Former Uber drivers Abdul Mohamed and Ronald Gillette filed suit against Uber after their access to the company's app was cut off, effectively terminating their work. Mohamed began driving in 2012, and in July 2013, he accepted an updated agreement with the company. The agreement included an arbitration provision requiring Uber drivers to submit to arbitration to resolve most disputes with the company and included a provision requiring drivers to waive their right to bring disputes as a class action, a collective action, or a private attorney general representative action.
Drivers were given the ability to opt out of the arbitration provision by delivering notice of their intent to opt out to Uber within 30 days either in person or by overnight delivery service. Mohamed accepted the agreement and did not opt out.
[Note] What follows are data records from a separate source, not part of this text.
Acetoin degradation in Cereibacter ovatus

Class: Ketone degradation. Proteins placed by automatic annotation (unreviewed entries).

Other members. Genes: SAMN05878503_1248 (A0A285D5H5)
Sme2.5_10242.1_g00004.1, Sme2.5_10242.1_g00005.1, Sme2.5_10253.1_g00001.1, Sme2.5_10268.1_g00001.1, Sme2.5_10331.1_g00001.1, Sme2.5_10351.1_g00001.1, Sme2.5_10391.1_g00001.1, Sme2.5_10391.1_g00002.1, Sme2.5_10391.1_g00005.1, Sme2.5_10393.1_g00003.1, Sme2.5_10393.1_g00004.1, Sme2.5_10414.1_g00001.1, Sme2.5_10428.1_g00004.1, Sme2.5_10430.1_g00001.1, Sme2.5_10508.1_g00002.1, Sme2.5_10512.1_g00002.1, Sme2.5_10525.1_g00004.1, Sme2.5_10541.1_g00002.1, Sme2.5_10623.1_g00001.1, Sme2.5_10635.1_g00001.1, Sme2.5_10639.1_g00004.1, Sme2.5_10667.1_g00001.1, Sme2.5_10685.1_g00004.1, Sme2.5_10820.1_g00001.1, Sme2.5_10839.1_g00001.1,
Sme2.5_10857.1_g00001.1, Sme2.5_10857.1_g00002.1, Sme2.5_10903.1_g00003.1, Sme2.5_10903.1_g00004.1, Sme2.5_10959.1_g00002.1, Sme2.5_11041.1_g00003.1, Sme2.5_11068.1_g00001.1, Sme2.5_11093.1_g00001.1, Sme2.5_11093.1_g00002.1, Sme2.5_11106.1_g00001.1, Sme2.5_11181.1_g00003.1, Sme2.5_11192.1_g00001.1, Sme2.5_11213.1_g00002.1, Sme2.5_11217.1_g00001.1, Sme2.5_11301.1_g00003.1, Sme2.5_11335.1_g00001.1, Sme2.5_11359.1_g00004.1, Sme2.5_11363.1_g00002.1, Sme2.5_11371.1_g00003.1, Sme2.5_11376.1_g00001.1, Sme2.5_11379.1_g00006.1, Sme2.5_11491.1_g00001.1, Sme2.5_11582.1_g00001.1, Sme2.5_11610.1_g00001.1, Sme2.5_11620.1_g00001.1,
Sme2.5_11620.1_g00002.1, Sme2.5_11652.1_g00002.1, Sme2.5_11732.1_g00001.1, Sme2.5_11740.1_g00003.1, Sme2.5_11854.1_g00002.1, Sme2.5_11932.1_g00003.1, Sme2.5_11932.1_g00004.1, Sme2.5_11974.1_g00001.1, Sme2.5_11981.1_g00001.1, Sme2.5_12007.1_g00001.1, Sme2.5_12029.1_g00001.1, Sme2.5_12066.1_g00001.1, Sme2.5_12086.1_g00001.1, Sme2.5_12100.1_g00001.1, Sme2.5_12100.1_g00003.1, Sme2.5_12100.1_g00004.1, Sme2.5_12140.1_g00003.1, Sme2.5_12140.1_g00004.1, Sme2.5_12156.1_g00001.1, Sme2.5_12156.1_g00002.1, Sme2.5_12192.1_g00002.1, Sme2.5_12193.1_g00001.1, Sme2.5_12245.1_g00001.1, Sme2.5_12245.1_g00002.1, Sme2.5_12309.1_g00002.1,
Sme2.5_12345.1_g00001.1, Sme2.5_12365.1_g00004.1, Sme2.5_12391.1_g00001.1, Sme2.5_12397.1_g00001.1, Sme2.5_12406.1_g00001.1, Sme2.5_12421.1_g00004.1, Sme2.5_12463.1_g00001.1, Sme2.5_12488.1_g00001.1, Sme2.5_12490.1_g00001.1, Sme2.5_12536.1_g00001.1, Sme2.5_12599.1_g00004.1, Sme2.5_12621.1_g00001.1, Sme2.5_12635.1_g00003.1, Sme2.5_12650.1_g00001.1, Sme2.5_12650.1_g00002.1, Sme2.5_12699.1_g00003.1, Sme2.5_12699.1_g00004.1, Sme2.5_12713.1_g00001.1, Sme2.5_12729.1_g00001.1, Sme2.5_12787.1_g00001.1, Sme2.5_12819.1_g00004.1, Sme2.5_12847.1_g00002.1, Sme2.5_12850.1_g00001.1, Sme2.5_12894.1_g00001.1, Sme2.5_12966.1_g00001.1,
Sme2.5_12966.1_g00002.1, Sme2.5_13041.1_g00001.1, Sme2.5_13085.1_g00004.1, Sme2.5_13156.1_g00003.1, Sme2.5_13165.1_g00001.1, Sme2.5_13252.1_g00002.1, Sme2.5_13252.1_g00004.1, Sme2.5_13314.1_g00001.1, Sme2.5_13348.1_g00001.1, Sme2.5_13386.1_g00003.1, Sme2.5_13421.1_g00001.1, Sme2.5_13437.1_g00001.1, Sme2.5_13474.1_g00002.1, Sme2.5_13549.1_g00002.1, Sme2.5_13578.1_g00001.1, Sme2.5_13751.1_g00003.1, Sme2.5_13790.1_g00003.1, Sme2.5_13831.1_g00002.1, Sme2.5_13839.1_g00002.1, Sme2.5_13886.1_g00001.1, Sme2.5_13913.1_g00001.1, Sme2.5_13913.1_g00002.1, Sme2.5_13913.1_g00004.1, Sme2.5_13943.1_g00001.1, Sme2.5_13987.1_g00001.1,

Gillette, who began driving in early 2013, similarly accepted the 2013 agreement.
In June 2014, Mohamed accepted an updated version of the agreement with an easier opt-out provision enabling drivers to opt out via e-mail (as well as the other options) and again declined to opt out. Mohamed's access to the app was terminated in October 2014—Gillette's in April 2014—both because of negative information on their consumer credit reports. Both drivers filed suit alleging violations of the Fair Credit Reporting Act (FCRA) and including a claim under the Private Attorney Generals Act (PAGA). Uber moved to compel arbitration in both cases.
The district court overseeing the litigation against Uber denied the motions. On appeal to the Ninth Circuit Court of Appeals, a three-judge panel reversed.
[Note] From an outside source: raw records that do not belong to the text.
Organism: Rattus norvegicus (translated from human by orthology)
Evidence: text mining, prediction, high-throughput screens or automatic expansion of pathway diagrams; not curated as such by hand

Text-mined or predicted regulation:
Fyn acts on [this gene product] [NetworKIN; PMID 17570479]
Transcription factors without a cited paper, each regulates transcription of [this gene product]: A0A8I5ZMQ8, E2f4, Egr1, Esr1, Ets1, Hnf4a, Prdm14, Tfap2c, Zfp263 [PAZAR, DoRothEA confidence D]

Target: Cfap298
Identifier: Q5U3Z0
Protein name: Cilia- and flagella-associated protein 298
# Histidine metabolism - Pseudomonas parafulva
KEGG pathway ppv00340
Organism: Pseudomonas parafulva (Prokaryotes > Bacteria > other Gammaproteobacteria > Pseudomonas)
Class: Metabolism > Amino acid metabolism

[Histidine biosynthesis, PRPP => histidine (module M00026, complete in this genome)]
(1) 5-Phospho-alpha-D-ribose 1-diphosphate <=> 1-(5-Phospho-D-ribosyl)-ATP. 1-(5-Phospho-D-ribosyl)-ATP + Diphosphate <=> ATP + 5-Phospho-alpha-D-ribose 1-diphosphate (R01071, EC 2.4.2.17). Catalysed by ATP phosphoribosyltransferase: hisG (NJ69_01435); ATP phosphoribosyltransferase regulatory subunit: hisZ (NJ69_21425).
(2) 1-(5-Phospho-D-ribosyl)-ATP => Phosphoribosyl-AMP. 1-(5-Phospho-D-ribosyl)-ATP + H2O <=> Phosphoribosyl-AMP + Diphosphate (R04035, EC 3.6.1.31). Catalysed by phosphoribosyl-ATP pyrophosphohydrolase: NJ69_20780.
(3) Phosphoribosyl-AMP => 5-(5-Phospho-D-ribosylaminoformimino)-1-(5-phosphoribosyl)-imidazole-4-carboxamide. Phosphoribosyl-AMP + H2O <=> 5-(5-Phospho-D-ribosylaminoformimino)-1-(5-phosphoribosyl)-imidazole-4-carboxamide (R04037, EC 3.5.4.19). Catalysed by phosphoribosyl-AMP cyclohydrolase: hisI (NJ69_20785).
(4) 5-(5-Phospho-D-ribosylaminoformimino)-1-(5-phosphoribosyl)-imidazole-4-carboxamide <=> N-(5'-Phospho-D-1'-ribulosylformimino)-5-amino-1-(5''-phospho-D-ribosyl)-4-imidazolecarboxamide (R04640, EC 5.3.1.16). Catalysed by phosphoribosylformimino-5-aminoimidazole carboxamide ribotide isomerase: NJ69_17115.
(5) N-(5'-Phospho-D-1'-ribulosylformimino)-5-amino-1-(5''-phospho-D-ribosyl)-4-imidazolecarboxamide => D-erythro-1-(Imidazol-4-yl)glycerol 3-phosphate. N-(5'-Phospho-D-1'-ribulosylformimino)-5-amino-1-(5''-phospho-D-ribosyl)-4-imidazolecarboxamide + L-Glutamine <=> D-erythro-1-(Imidazol-4-yl)glycerol 3-phosphate + 1-(5'-Phosphoribosyl)-5-amino-4-imidazolecarboxamide + L-Glutamate (R04558, EC 4.3.2.10). Catalysed by imidazole glycerol-phosphate synthase subunit HisF: NJ69_17110; imidazole glycerol-phosphate synthase subunit HisH: hisH (NJ69_17125).
(6) D-erythro-1-(Imidazol-4-yl)glycerol 3-phosphate => 3-(Imidazol-4-yl)-2-oxopropyl phosphate. D-erythro-1-(Imidazol-4-yl)glycerol 3-phosphate <=> 3-(Imidazol-4-yl)-2-oxopropyl phosphate + H2O (R03457, EC 4.2.1.19). Catalysed by imidazoleglycerol-phosphate dehydratase: NJ69_17130.
(7) 3-(Imidazol-4-yl)-2-oxopropyl phosphate <=> L-Histidinol phosphate. L-Histidinol phosphate + 2-Oxoglutarate <=> 3-(Imidazol-4-yl)-2-oxopropyl phosphate + L-Glutamate (R03243, EC 2.6.1.9). Catalysed by histidinol-phosphate aminotransferase: NJ69_04535, NJ69_01445.
(8) L-Histidinol phosphate => L-Histidinol. Reaction R03013. No gene of this genome is placed on this step.
(9) L-Histidinol => L-Histidinal. L-Histidinol + NAD+ <=> L-Histidinal + NADH + H+ (R03012, EC 1.1.1.23). Catalysed by histidinol dehydrogenase: NJ69_01440.
(10) L-Histidinal => L-Histidine. L-Histidinal + H2O + NAD+ <=> L-Histidine + NADH + H+ (R01163, EC 1.1.1.23). Catalysed by histidinol dehydrogenase: NJ69_01440.

[Histidine degradation, histidine => N-formiminoglutamate => glutamate (module M00045, complete in this genome)]
(1) L-Histidine => Urocanate. L-Histidine <=> Urocanate + Ammonia (R01168, EC 4.3.1.3). Catalysed by histidine ammonia-lyase: NJ69_20685, NJ69_20690.
(2) Urocanate => 4-Imidazolone-5-propanoate. 4-Imidazolone-5-propanoate <=> Urocanate + H2O (R02914, EC 4.2.1.49). Catalysed by urocanate hydratase: NJ69_20665.
(3) 4-Imidazolone-5-propanoate => N-Formimino-L-glutamate. 4-Imidazolone-5-propanoate + H2O <=> N-Formimino-L-glutamate (R02288, EC 3.5.2.7). Catalysed by imidazolonepropionase: NJ69_20700.
(4) N-Formimino-L-glutamate => N-Formyl-L-glutamate. N-Formimino-L-glutamate + H2O <=> N-Formyl-L-glutamate + Ammonia (R02286, EC 3.5.3.13). Catalysed by formimidoylglutamate deiminase: NJ69_20645.
(5) N-Formyl-L-glutamate => L-Glutamate. N-Formyl-L-glutamate + H2O <=> Formate + L-Glutamate (R00525, EC 3.5.1.68). Catalysed by N-formylglutamate deformylase: NJ69_20705.

[Further reactions]
  N-Methylhistamine => Methylimidazole acetaldehyde. N-Methylhistamine + H2O + Oxygen <=> Methylimidazole acetaldehyde + Ammonia + Hydrogen peroxide (R04674, EC 1.4.3.4). Catalysed by monoamine oxidase: NJ69_20930.

[Modules complete in this genome]
  Histidine biosynthesis, PRPP => histidine (M00026)
  Histidine degradation, histidine => N-formiminoglutamate => glutamate (M00045)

Both the 2013 and 2014 agreements contained provisions that provided that disputes would be resolved by arbitration and, importantly, that any dispute as to arbitrability would be resolved by the arbitrator, the court said.
"The delegation provisions clearly and unmistakably delegated the question of arbitrability to the arbitrator for all claims except challenges to the class, collective, and representative action waivers in the 2013 agreement," the panel wrote. "In accordance with Supreme Court precedent, we are required to enforce these agreements 'according to their terms' and, in the absence of some other generally applicable contract defense, such as fraud, duress, or unconscionability, let an arbitrator determine arbitrability as to all but the claims specifically exempted by the 2013 Agreement."
Further, the panel found the delegation provisions were not unconscionable, rejecting the argument that the opt-out provision was illusory because it was so onerous. "While we do not doubt that it was more burdensome to opt out of the arbitration provision by overnight delivery service than it would have been by e-mail, the contract bound Uber to accept opt-outs from those drivers who followed the procedure it set forth," the court said. "There were some drivers who did opt out and whose opt-outs Uber recognized. Thus, the promise was not illusory. The fact that the opt-out provision was 'buried in the agreement' does not change this analysis."
Because the panel found the delegation provisions in both agreements were not procedurally unconscionable, it did not reach the issue of substantive unconscionability, instead ordering the parties to arbitrate their dispute over arbitrability—with one exception.
The agreements also implicated the drivers' PAGA claims, as the arbitration provisions waived class, collective, and representative actions. While the district court found that the agreements did not allow for the PAGA waiver to be severed from the remainder of the agreements, the Ninth Circuit reached a different conclusion.
Describing the agreement's severance provision as "hardly a model of clarity," the panel nevertheless found it operated to make the arbitration provision invalid as to any PAGA representative claim. "Thus, while Plaintiffs' PAGA claim must be litigated in court, the PAGA waiver does not invalidate the remainder of the arbitration provision in the 2013 Agreement, and it should be enforced according to its terms," the court said.